Благодаря тому, что, выражаясь метафорически, память и смысл работают рука об руку, порождение личностного смысла способно вызывать определенные физиологические и биохимические изменения в организме. Прошлый опыт структурируется в образы воспоминаний благодаря решению поставленной задачи на смысл.
Собственно говоря именно поэтому, рассмотренные выше хронотопические по своей природе приемы психотерапии способны оказывать действенное воздействие на организм. С использованием хронотопических схем удается вызывать процесс воспоминания, который, как пишут В.Д.Тополянский, М.В.Струковская: “…способен возрождатъ в итоге те же биохимические сдвиги, которые определяли в сумме фиксацию предшествующего опыта… Особая роль долговременной памяти в механизмах афферентного синтеза обусловливает огромное влияние ее на клиническую картину и течение психосоматического страдания… процессы памяти выступают в качестве базисных механизмов, обеспечивающих преодоление затянувшегося состояния нестабилъности…”(
Вышеприведенные рассуждения позволяют по-иному взглянуть на некоторые аспекты работы памяти, которые, как правило, остаются вне поля зрения традиционных когнитивистски ориентированных исследований, направленных по преимуществу, на изучение когнитивных аспектов памяти, элементарных процессов запоминания, репродукции, удержания и в гораздо меньшей степени таких сложных актов человеческой психики и сознания, как процессы воспоминания, осознания, осмысления и переосмысления. Одна из причин сложившегося положения, методологическая неготовность исследователей к анализу столь сложных явлений психики, отсутствие адекватных средств анализа и т. д.
Следует признать, как это ни парадоксально, что несмотря на громадное количество исследований памяти, мы крайне мало знаем о том, как она работает. Еще менее мы осведомлены о том как на нее воздействовать, как ею управлять и развивать. В отличии от таких актов как, скажем, запоминание, воспроизведение или удержание, более сложные акты памяти, такие как воспоминания, рассматриваются как некий стихийный, неуправляемый процесс, неподвластный нашей воле.
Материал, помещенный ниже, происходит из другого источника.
One subsystem of 218496.4 (emmamglass/PATHGENN), a genome-scale metabolic model of Tropheryma whipplei TW08/27: 5 reactions and 4 genes.
The model file names no subsystems; reactions are grouped by the subsystem or pathway that their identifiers have in BiGG, VMH, KEGG or MetaCyc.

1. CTP:phosphatidate cytidyltransferase, EC 2.7.7.41
   CTP + 1,2-diacyl-sn-glycerol 3-phosphate ⇌ CDP-diacylglycerol + PPi  (cytosol)
   Genes: tws:TW322

2. CDPdiacylglycerol:sn-glycerol-3-phosphate 3-phosphatidyltransferase, EC 2.7.8.5
   Glycerol-3-phosphate + CDP-diacylglycerol ⇌ Phosphatidylglycerophosphate + CMP + H+  (cytosol)
   Genes: twh:TWT_612

3. 1.1.1.8-RXN, EC 1.1.1.94
   Glycerol-3-phosphate + NAD ⇌ Glycerone-phosphate + NADH + H+  (cytosol)
   Genes: twh:TWT_506

4. Glycerol-3-Phosphate Dehydrogenase (Nad(P)+)-(Nadp), EC 1.1.1.94
   NADP + Glycerol-3-phosphate ⇌ NADPH + H+ + Glycerone-phosphate  (cytosol)
   Genes: twh:TWT_506

5. cardiolipin synthase, EC 2.7.8.-
   2 Phosphatidylglycerol ⇌ Glycerol + Cardiolipin  (cytosol)
   Genes: tws:TW074

Genes: tws:TW322, twh:TWT_506, twh:TWT_612, tws:TW074

Subsystem: Glycerophospholipid metabolism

Создается впечатление, что многие исследователи разделяют то представление о процессе воспоминания, которое описывает М.Пруст: “Во всем этом много случайного, и последняя случайность – смерть – часто не дает нам дождаться милостей, коими нас оделяет такая случайность как память… Так же обстоит и дело с нашим прошлым. Пытаться воскресить его – напрасный труд, все усилия нашего сознания тщетны. Прошлое находится вне пределов его досягаемости, в какой-нибудь вещи, в том ощущении, какое мы от него получаем, там где мы меньше всего ожидали его обнаружить. Найдем ли мы эту вещь при жизни или так и не найдем – это чистая случайность” (1973, с.72).
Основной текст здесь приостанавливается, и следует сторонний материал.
55. 3alpha,7alpha,12alpha,25-tetrahydroxy-5beta-cholestane-24-one reduction (MAR01813), EC 1.1.1.-
   3alpha,7alpha,12alpha,25-tetrahydroxy-5beta-cholestane-24-one + H+ + NADPH ⇌ 5beta-cholestane-3alpha,7alpha,12alpha,24s,25-pentol + NADP+  (endoplasmic reticulum)
   Genes: (CBR4 and ENSG00000225312) or BDH2 or HSD17B14 or HSD3B7 or DHRS2 or HTATIP2 or RDH10 or MDH1B or RDH12 or CTBP1 or HSD11B1L or SDR9C7 or HSD11B2 or SDR42E2 or SDR42E1 or WWOX or AKR1C1 or ADH5 or AKR1B10 or HSD17B11 or AKR1C4 or HSD17B8 or AKR1B15 or RDH14
   Evidence: PMID 9931427, 10706592

56. cytochrome P450 (5beta-cholestane-3alpha,7alpha,12alpha,25-tetrol) (MAR01815), EC 1.14.14.55
   5beta-cholestane-3alpha,7alpha,12alpha,25-tetrol + H+ + NADPH + O2 → 5beta-cholestane-3alpha,7alpha,12alpha,23,25-pentol + H2O + NADP+  (endoplasmic reticulum)
   Genes: CYP3A4
   Evidence: PMID 10706592, 11454857, 9931427

57. cytochrome P450 (5beta-cholestane-3alpha,7alpha,12alpha,25-tetrol) (MAR01819), EC 1.14.14.55
   5beta-cholestane-3alpha,7alpha,12alpha,25-tetrol + H+ + NADPH + O2 → 5beta-cholestane-3alpha,7alpha,12alpha,25,27-pentol + H2O + NADP+  (endoplasmic reticulum)
   Genes: CYP3A4
   Evidence: PMID 11454857, 9931427, 10706592

58. cytochrome P450 (cholate) (MAR01831), EC 1.14.14.23
   cholate + H2O + NADP+ → 3alpha,12alpha-dihydroxy-5beta-cholanate + H+ + NADPH + O2  (endoplasmic reticulum)
   Genes: CYP7A1
   Evidence: PMID 12393855, 11344576

59. cholate-CoA ligase (3alpha,12alpha-dihydroxy-5beta-cholanate) (MAR01833), EC 6.2.1.7
   3alpha,12alpha-dihydroxy-5beta-cholanate + ATP + CoA → AMP + deoxycholoyl-CoA + PPi  (endoplasmic reticulum)
   Genes: SLC27A5 or SLC27A2
   Evidence: PMID 6639941

60. UDP-Glucuronosyltransferase (UGT) ER (deoxycholic acid) (MAR12188), EC 2.4.1.17
   3alpha,12alpha-dihydroxy-5beta-cholanate + UDP-glucuronate → UDP + Deoxycholic acid-24glucuronide, CDA-24G  (endoplasmic reticulum)
   Genes: UGT2B7 or UGT2A1
   Evidence: PMID 23756265, 21995321

61. UDP-Glucuronosyltransferase (UGT) ER (deoxycholic acid) (MAR12192), EC 2.4.1.17
   3alpha,12alpha-dihydroxy-5beta-cholanate + UDP-glucuronate → UDP + Deoxycholic acid-3glucuronide, CDA-3G  (endoplasmic reticulum)
   Genes: UGT2B7 or UGT2A1
   Evidence: PMID 23756265, 21995321

62. bile acid-CoA:amino acid N-acyltransferase (taurodeoxycholate) (MAR01837), EC 2.3.1.65
   CoA + H+ + taurodeoxycholate ⇌ deoxycholoyl-CoA + taurine  (peroxisome)
   Genes: BAAT
   Evidence: PMID 11980911, 11980911, 10884298

63. bile acid-CoA:amino acid N-acyltransferase (lithocholate) (MAR01842), EC 6.2.1.-, 2.3.1.65
   ATP + lithocholate + taurine → AMP + H+ + PPi + taurolithocholate  (peroxisome)
   Genes: BAAT
   Evidence: PMID 11980911, 11980911

64. cytochrome P450 (lithocholate) (MAR01838), EC 1.14.14.57
   2 H+ + lithocholate + NADPH + O2 → H2O + hyodeoxycholate + NADP+  (cytosol)
   Genes: CYP3A4

65. UDP-Glucuronosyltransferase (UGT) cytosolic (hyodeoxycholic acid) (MAR12254), EC 2.4.1.17
   hyodeoxycholate + UDP-glucuronate → H+ + UDP + Hyodeoxycholic acid-24glucuronide, HDCA-24G  (cytosol)
   Genes: UGT2A3 or UGT2A1 or UGT1A3
   Evidence: PMID 10529008, 8244999, 21995321, 23756265

66. UDP-Glucuronosyltransferase (UGT) cytosolic (hyodeoxycholic acid) (MAR12258), EC 2.4.1.17
   hyodeoxycholate + UDP-glucuronate → H+ + UDP + Hyodeoxycholic acid-6glucuronide, HDCA-6G  (cytosol)
   Genes: UGT2A3 or UGT2B4 or UGT2B7 or UGT2A1
   Evidence: PMID 10529008, 8244999, 23756265

67. cytochrome P450 (lithocholate) (MAR01839), EC 1.14.14.139
   H+ + lithocholate + NADPH + O2 → 3alpha,12alpha-dihydroxy-5beta-cholanate + H2O + NADP+  (cytosol)
   Genes: CYP8B1
   Evidence: PMID 11980911

68. cytochrome P450 (lithocholate) (MAR01840), EC 1.14.14.139
   H+ + lithocholate + NADPH + O2 → 3alpha,12alpha-dihydroxy-5beta-cholanate + H2O + NADP+  (endoplasmic reticulum)
   Genes: CYP8B1
   Evidence: PMID 11980911

69. bile acid-CoA:amino acid N-acyltransferase (glycine) (MAR01844), EC 6.2.1.-, 2.3.1.65
   ATP + glycine + lithocholate → AMP + glycolithocholate + H+ + PPi  (cytosol)
   Genes: BAAT
   Evidence: PMID 11980911, 11980911

70. sulfotransferase (glycolithocholate) (MAR01846), EC 2.8.2.14
   glycolithocholate + PAPS → H+ + PAP + sulfoglycolithocholate  (cytosol)
   Genes: SULT2A1

71. steroid sulfatase (sulfoglycolithocholate) (MAR01847), EC 3.1.6.2
   H2O + sulfoglycolithocholate → glycolithocholate + H+ + sulfate  (cytosol)
   Genes: STS
   Evidence: PMID 1606923, 10049998

72. bile acid-CoA:amino acid N-acyltransferase (glycine) (MAR01845), EC 6.2.1.-, 2.3.1.65
   ATP + glycine + lithocholate → AMP + glycolithocholate + H+ + PPi  (peroxisome)
   Genes: BAAT
   Evidence: PMID 11980911, 11980911

73. Cholate:CoA ligase (AMP-forming) (MAR01848), EC 6.2.1.7
   ATP + cholate + CoA → AMP + choloyl-CoA + PPi  (endoplasmic reticulum)
   Genes: SLC27A5 or SLC27A2
   Evidence: PMID 10749848, 10884298, 438652

74. Steroid Delta-Isomerase (MAR02860), EC 5.3.3.1
   7alpha-hydroxycholesterol + NAD+ ⇌ 7alpha-hydroxycholest-4-en-3-one + H+ + NADH  (cytosol)
   Evidence: PMID 10599696, 11067870, 11454857, 1401999

75. Steroid Delta-Isomerase (MAR02881), EC 5.3.3.1
   20-hydroxycholesterol + NAD+ ⇌ 7alpha-hydroxycholest-4-en-3-one + H+ + NADH  (mitochondria)
   Genes: HSD3B1 or HSD3B2
   Evidence: PMID 10599696, 11067870, 11454857, 1401999

76. 3Alpha-Hydroxysteroid 3-Dehydrogenase (Si-Specific) (MAR02895), EC 1.1.1.50
   5beta-cholestane-3alpha,7alpha-diol + 2 NADP+ ⇌ 7alpha-hydroxycholest-4-en-3-one + 2 H+ + 2 NADPH  (mitochondria)
   Evidence: PMID 11454857

77. N-acyl-aliphatic-L-amino acid amidohydrolase (26-hydroxycholesterol) (MAR03259), EC 3.5.1.14
   26-hydroxycholesterol + NAD+ ⇌ 7alpha-hydroxycholest-4-en-3-one + H+ + NADH  (mitochondria)

78. cytochrome P450 (5beta-cholestane-3alpha,7alpha,26-triol) (MAR02885), EC 1.5.3.13, 1.5.3.14, 1.5.3.15, 1.5.3.16, 1.5.3.17
   5beta-cholestane-3alpha,7alpha,26-triol + NAD+ ⇌ 3alpha,7alpha-dihydroxy-5beta-cholestan-26-al + H+ + NADH  (mitochondria)
   Genes: CYP27A1
   Evidence: PMID 9660774

79. cytochrome P450 (3alpha,7alpha-dihydroxy-5beta-cholestan-26-al) (MAR02891), EC 1.14.14.55
   3alpha,7alpha-dihydroxy-5beta-cholestan-26-al + H2O + NADP+ ⇌ 3alpha,7alpha-dihydroxy-5beta-cholestanate + 2 H+ + NADPH  (mitochondria)
   Genes: CYP27A1
   Evidence: PMID 9660774

80. steroid Delta-isomerase (26-hydroxycholesterol) (MAR02936), EC 5.3.3.1
   26-hydroxycholesterol + NADP+ ⇌ 3beta-hydroxy-5-cholestenal + H+ + NADPH  (cytosol)
   Evidence: PMID 9660774

81. quinine 3-monooxygenase (3beta-hydroxy-5-cholestenal) (MAR02939), EC 1.14.14.55
   3beta-hydroxy-5-cholestenal + H2O + NADP+ ⇌ 3beta-hydroxy-5-cholestene-27-oate + 2 H+ + NADPH  (cytosol)
   Evidence: PMID 9660774

82. 3beta-hydroxy-5-cholestene-27-oate hydroxylation (MAR02937)
   3beta-hydroxy-5-cholestene-27-oate + H+ + NADPH + O2 → 3beta,7alpha-dihydroxy-5-cholestenoate + H2O + NADP+  (cytosol)
   Evidence: PMID 9660774

83. 3beta,7alpha-dihydroxy-5-cholestenoate oxidation (MAR02938)
   3beta,7alpha-dihydroxy-5-cholestenoate + NADP+ ⇌ 7alpha-hydroxy-3-oxo-4-cholestenoic acid + H+ + NADPH  (cytosol)
   Evidence: PMID 9660774

84. palmitoyl-CoA hydrolase (MAR02940), EC 3.1.2.2
   chenodeoxycholoyl-CoA + H2O ⇌ chenodiol + CoA + H+  (mitochondria)
   Genes: ACOT7 or ACOT2
   Evidence: PMID 10817395, 10944470, 11454857, 11673457

85. propionyl-CoA C2-trimethyltridecanoyltransferase (MAR02941), EC 2.3.1.176
   25(R)DHCA-CoA + CoA + O2 → chenodeoxycholoyl-CoA + H2O + propanoyl-CoA  (cytosol)
   Evidence: PMID 10706581

86. chenodeoxycholoyl-CoA hydrolase (MAR01718), EC 3.1.2.2
   chenodeoxycholoyl-CoA + H2O → chenodiol + CoA + H+  (cytosol)
   Genes: ACOT4 or ACOT8 or BAAT
   Evidence: PMID 11673457, 11454857, 10944470, 10817395

87. chenodeoxycholate:CoA ligase (AMP-forming) (MAR01726), EC 6.2.1.7
   ATP + chenodiol + CoA → AMP + chenodeoxycholoyl-CoA + PPi  (cytosol)
   Genes: SLC27A5
   Evidence: PMID 10749848, 10884298, 15026425, 438652, 6173037

88. 3alpha,7alpha-dihydroxy-5beta-cholanoyl-CoA:glycine N-choloyltransferase (MAR01722), EC 2.3.1.65
   chenodeoxycholoyl-CoA + glycine → CoA + glycochenodeoxycholate  (cytosol)
   Genes: BAAT
   Evidence: PMID 12810727, 6884990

В контексте наших предварительных исследований можно полагать, что, по-видимому, работа памяти во многом строится на разноуровневых хронотопических схемах, которые можно уподобить строительным лесам, на которых возводится или вернее ткется паутина памяти, разыгрывается драма воспоминаний, прозрений и предвосхищений. В этом плане справедлив подход, развиваемый В.Я.Ляудис: “Мы рассматриваем процесс развития памяти человека как формирование особых способов организации его собственной деятельности во временной протяженности, включающих соотнесение прошлого, настоящего, будущего” (1976, с.220).
Очевидно, могут существовать разные способы организации человеческого опыта во временной протяженности. Как уже отмечалось, одной из форм хронотопических схем действий, выработанных в культуре является дневниковая деятельность – регистрация жизненных событий.
В связи с этим можно сказать, что вся мемуарно-дневниковая активность человека, построенная, как показал наш анализ дневниковой деятельности, на определенных хронотопических схемах, может выступать как средство, вызывающее, так сказать, “самоиндуцированный психотерапевтический процесс”.
Под этим углом зрения было бы любопытно рассмотреть, к примеру, творчество Марселя Пруста, который считается создателем в литературе новаторского метода, опирающегося на активную роль памяти и воспоминаний. Однако, такое рассмотрение нуждается в развернутом психологическом исследовании, которое невозможно здесь привести. Попытаемся лишь в краткой, почти тезисной форме привести ряд рассуждений, которые все же, на наш взгляд, достаточно настойчиво указывают на существование вышеупомянутой закономерности. О роли воспоминаний в творчестве М.Пруста пишет А.Г.Андреев: “Однако если он и изображает, то стараясь все же руководствоваться личным опытом, держаться в рамках воспоминания, во всяком случае, внушает читателю убеждение в том, что весь отраженный им мир – содержимое его сознания, все персонажи романа – его родные и лично знакомые лица, а роман – всего-навсего дневник” (1968, с.57).